Objective To expand the spectrum of glucose transporter type 1 deficiency syndromes with a novel clinical and radiological phenotype not associated with microcephaly.
Design Case report.
Setting Two academic medical centers.
Patient A 7-year-old patient followed up for 4 years.
Results The patient exhibited a predominant syndrome of chorea and mental retardation associated with a combination of paroxysmal ataxia, dysarthria, dystonia and aggravated intellectual disability induced by fasting or exertion. She harbored a sporadic, heterozygous amino acid insertion in the GLUT1 transporter (insY292) that, in all likelihood, impaired blood-brain glucose flux. Her brain configuration appeared hypotrophic via magnetic resonance imaging, particularly over the occipital lobes.

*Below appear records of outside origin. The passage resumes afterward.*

# Pentose phosphate pathway - Watersipora subatra (red ripple bryozoan)
KEGG pathway wsb00030
Organism: Watersipora subatra (red ripple bryozoan) (Eukaryotes > Animals > other Protostomes > Bryozoa)
Only part of this genome's gene assignments is listed here.
Class: Metabolism > Carbohydrate metabolism

[Pentose phosphate pathway, oxidative phase, glucose-6P => ribulose-5P (module M00006, partly present)]
1) beta-D-Glucose 6-phosphate => D-Glucono-1,5-lactone 6-phosphate. Reaction R02736 or R10907. No gene of this genome is placed on this step.
2) D-Glucono-1,5-lactone 6-phosphate => 6-Phospho-D-gluconate. Reaction R02035. No gene of this genome is placed on this step.
3) 6-Phospho-D-gluconate => D-Ribulose 5-phosphate. 6-Phospho-D-gluconate + NADP+ <=> D-Ribulose 5-phosphate + CO2 + NADPH + H+ (R01528, EC 1.1.1.44). Catalysed by 6-phosphogluconate dehydrogenase: 137404619. Alternatively: 6-Phospho-D-gluconate + NAD+ <=> D-Ribulose 5-phosphate + CO2 + NADH + H+ (R10221, EC 1.1.1.343). Catalysed by 6-phosphogluconate dehydrogenase: 137404619.

[Further reactions]
- D-Ribose 5-phosphate <=> 5-Phospho-alpha-D-ribose 1-diphosphate. ATP + D-Ribose 5-phosphate <=> AMP + 5-Phospho-alpha-D-ribose 1-diphosphate (R01049, EC 2.7.6.1). Catalysed by ribose-phosphate pyrophosphokinase: 137405583.
- alpha-D-Ribose 1-phosphate <=> D-Ribose 5-phosphate (R01057, EC 5.4.2.2). Catalysed by phosphoglucomutase: 137393730.

[Modules complete in this genome]
- PRPP biosynthesis, ribose-5P => PRPP (M00005)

A ketogenic diet resulted in brain growth that accompanied a favorable symptomatic outcome.
Conclusions To date, glucose transporter type 1 deficiency syndrome includes several epileptic and movement disorder phenotypes caused by the clinical expressivity of the prominent cortical, basal ganglia, and cerebellar abnormalities found in the disease, but hypomorphic or novel variants are probably yet to be discovered.
Author Affiliations: Departments of Neurology (Drs Pérez-Dueñas, Prior, Fernández-Álvarez) and Clinical Biochemistry, Hospital Universitari Sant Joan de Déu, Centro de Investigación Biomédica en Red: Enfermedades Raras, Instituto de Salud Carlos III (Dr Artuch), and Department of Nuclear Medicine, Hospital Clínic, (Dr Setoain) Barcelona, Spain; and Departments of Neurology (Drs Ma and Pascual), Physiology, and Pediatrics (Dr Pascual), The University of Texas Southwestern Medical Center, Dallas.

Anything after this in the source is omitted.